Fattening Pigs without Soya

Schweine ohne Soja
Piglets are fattened either with or without soya.

If Switzerland were to focus exclusively on fattening pigs that can get by on less protein, the country could save an amount of crude protein equivalent to the amount of soya imported to feed pigs. 

Every year, around 75,000 tonnes of soya as a protein source, most of it produced abroad, winds up in the feed troughs of Swiss pigs. These soya imports are controversial owing to their long transport routes from South America, and the clearing of old-growth forest for farmland. 
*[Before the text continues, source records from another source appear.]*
Genes (73): MTOR, BCL2L1, MTHFR, FMR1, TP53, EGFR, CYP1B1, NPPB, GHRL, MIF, NLRP1, ADAM22, PTGS2, AHI1, PNKP, UCP2, RIGI, F2, HNRNPK, FGG, NOG, SLC3A1, TCHH, SLC36A2, SBF2, XRCC3, MEFV, IL1B, RAF1, OGG1, CACNA1H, RBM28, KRTAP17-1, ETFA, CDKAL1, SH2D1A, IL6, DMGDH, SCARB1, GJD2, GJC2, TSPAN8, PDE4D, PON1, ADAMTSL4, HSD11B1, CASP3, TCIRG1, PLP1, OCRL, HMOX1, SERPINA1, NOS1, MYOZ1, PIP4K2A, CXCL8, PANK2, PRPS1, CARD8, ADAM10, F5, PITX3, IGF1, MKI67, DUX4, TBCE, CYP3A4, NFKB1, SLC11A2, SELP, MMP2, SCO2, RUNX1
Column: 1471-2105-13-156-S4.xlsx-PubMed_Queried_Diseases-Unnamed_58
Caption: Additional file 4Table S1  Click here for file

Genes (76): FCGR2A, STK11, CC2D1A, PRKCD, CYBB, TBC1D16, TGM1, ALOX12, TGFB3, GAB2, DBH, SLC19A3, MTNR1A, TP53, IL2, APEX1, JAG2, MIF, GFM1, IL10, HTR3A, POLD1, AFF3, C5, ESR2, GH1, CLSPN, CACNA1S, PTH, IRS2, SLC19A1, NPPA, TLR2, SPARC, NR3C2, ANXA5, NBN, MECOM, TYMS, IL4, TNF, FMR1, BSG, GUCA1B, EDN1, CDKN1B, PHYH, WHRN, PTTG1, CARD14, F5, TRAF1, MMP9, HFE, SMARCA4, NDUFAF2, NEFM, RASGRF1, STAT3, GLDC, MET, CDC123, APBB1, TRPS1, SPP1, MT-ND1, AR, ALDH16A1, MYC, HCRTR2, EPHX1, RELA, ICAM1, TUSC3, PLAT, MMP2
Column: 1471-2105-13-156-S4.xlsx-PubMed_Queried_Diseases-Unnamed_59
Caption: Additional file 4Table S1  Click here for file

Genes (75): KISS1, ADAMTS9, WWP1, SMC1A, ERBB3, FGFR1, ATXN3, BFSP2, INSL3, EYA1, PDE8B, AKR1B1, PDX1, BTNL2, HLA-G, SLC2A1, CH25H, RTN4, MCL1, MTNR1B, TPI1, KRT16, IGFALS, ATL1, SULT1A1, CD209, VCX3A, SAG, CXCL12, MID1, GABRB1, CYP2E1, NCOA3, APP, CD36, SCN2A, POLK, SFTPC, AGT, NAT1, CDK5, CCL2, ZEB1, OTX2, VEGFC, PCNA, KRAS, TNFRSF1A, TRIM32, CCN2, F7, PIGA, PRKN, EDN1, EDNRA, BIN1, CCR3, PLOD1, PRPH, BDNF, IL2RA, OPHN1, SPP1, OLR1, GHRL, HNRNPU, PGRMC1, KCNN3, SPATA7, ELANE, ACE2, PAX6, KCNV2, SIRT1, CCND1
Column: 1471-2105-13-156-S4.xlsx-PubMed_Queried_Diseases-Unnamed_60
Caption: Additional file 4Table S1  Click here for file

Genes (73): IL1RN, MUC1, IL17B, BIRC5, CCT5, NEXN, SPINK5, HAMP, BCL11A, HTT, CHMP2B, SOX6, MT-CO2, HLA-A, ADAMTS9, ACTC1, PRDX5, KCNE5, SMN2, TGFB1, HNF1B, PRKDC, IL2RG, AQP1, INSIG2, ADRA2C, BCL2, TLR9, GSTM1, SIAH1, CACNA1F, IL4, ASCL1, AGER, CYP27A1, CFTR, MAPK1, PPARA, HMOX1, CATSPER4, TJP1, SMARCA2, ERBB2, CCR5, HGF, UBE3A, NHERF1, GABRB3, HOXB1, ARX, CXCL12, CYP2A6, ANGPT1, SLC25A19, CNGB3, CASP3, F9, SYNE1, SCARB1, SLC6A4, IL1B, MPO, ID1, FGF2, FOXP1, AP1S1, ENG, NAT2, PRR20A, HFE, ELP3, IL1R1, OLFM3
Column: 1471-2105-13-156-S4.xlsx-PubMed_Queried_Diseases-Unnamed_61
Caption: Additional file 4Table S1  Click here for file

Genes (77): MMP1, GBA1, EGFR, IGF1, MMP2, SGCE, ABCC2, HLA-DQB1, APTX, TTF1, ZEB2, MYH7B, LGALS2, PMM1, IL22, SMN1, DEFB103B, F2R, PDCD6IP, TTBK2, PPARG, ERCC5, C4BPA, TYRO3, EGR2, DLX6, EDN1, IL10, STAT6, ADRB3, TIMP3, PLAGL2, SFTPD, SLC6A4, DPYD, TFAM, CRP, TLR2, TAAR6, PLAU, GNA12, PAX3, PPARGC1A, ZNF592, DRD2, CHRNA3, PTEN, MAP2K1, SEC23B, ATN1, IL1B, AGTR1, TGFBR2, NXNL1, SEMA5A, VAPA, NDN, MED13L, NSDHL, MPO, PPARA, IGFBP3, GJA1, MTRR, PCARE, EGF, LEP, SOD2, TLX3, BRIP1, NCR3, IL4R, SHBG, WWTR1, MAP2K4, GJB6, IL12B
Column: 1471-2105-13-156-S4.xlsx-PubMed_Queried_Diseases-Unnamed_62
Caption: Additional file 4Table S1  Click here for file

Whilst examining the feed standards for pigs, Agroscope researchers made a surprising discovery: there are pigs that deliver the same performance on less protein. Around thirty per cent of the animals show entirely normal growth with an underprovision of protein. What’s more, they excrete less nitrogen, thereby reducing environmental pollution. 

Adapting pig type to feed
With targeted breeding of the more efficient pigs, a significant percentage of soya imports could be spared. Agroscope researcher Peter Stoll is even convinced that it would allow Switzerland to dispense completely with soybean imports for fattening pigs. This would lead to a reduction in the cost of feed, and to domestic or alternative protein sources having a better chance. In concrete terms, it would bring about an annual savings of CHF 18 million and lower excretion levels of 5300 tonnes of nitrogen in Swiss pig production. As Peter Stoll explains: “All in all, a rethink of pig breeding – namely, adapting genotype to feed – would substantially increase the sustainability of pig production over the longer term.” 

Less protein, no losses
And what about animal health and meat quality? “The pigs in our research project that showed normal growth when undersupplied with protein were even better off, since underprovision meant that they received a needs-based feeding for their type” says Peter Stoll. As regards meat quality, Agroscope is currently conducting a further project. Peter Stoll sums up the situation thus: “The overarching objective of pig breeding must be the selection of animals that forfeit nothing in terms of health, daily weight gain, meat quality or fertility when fed less protein.” 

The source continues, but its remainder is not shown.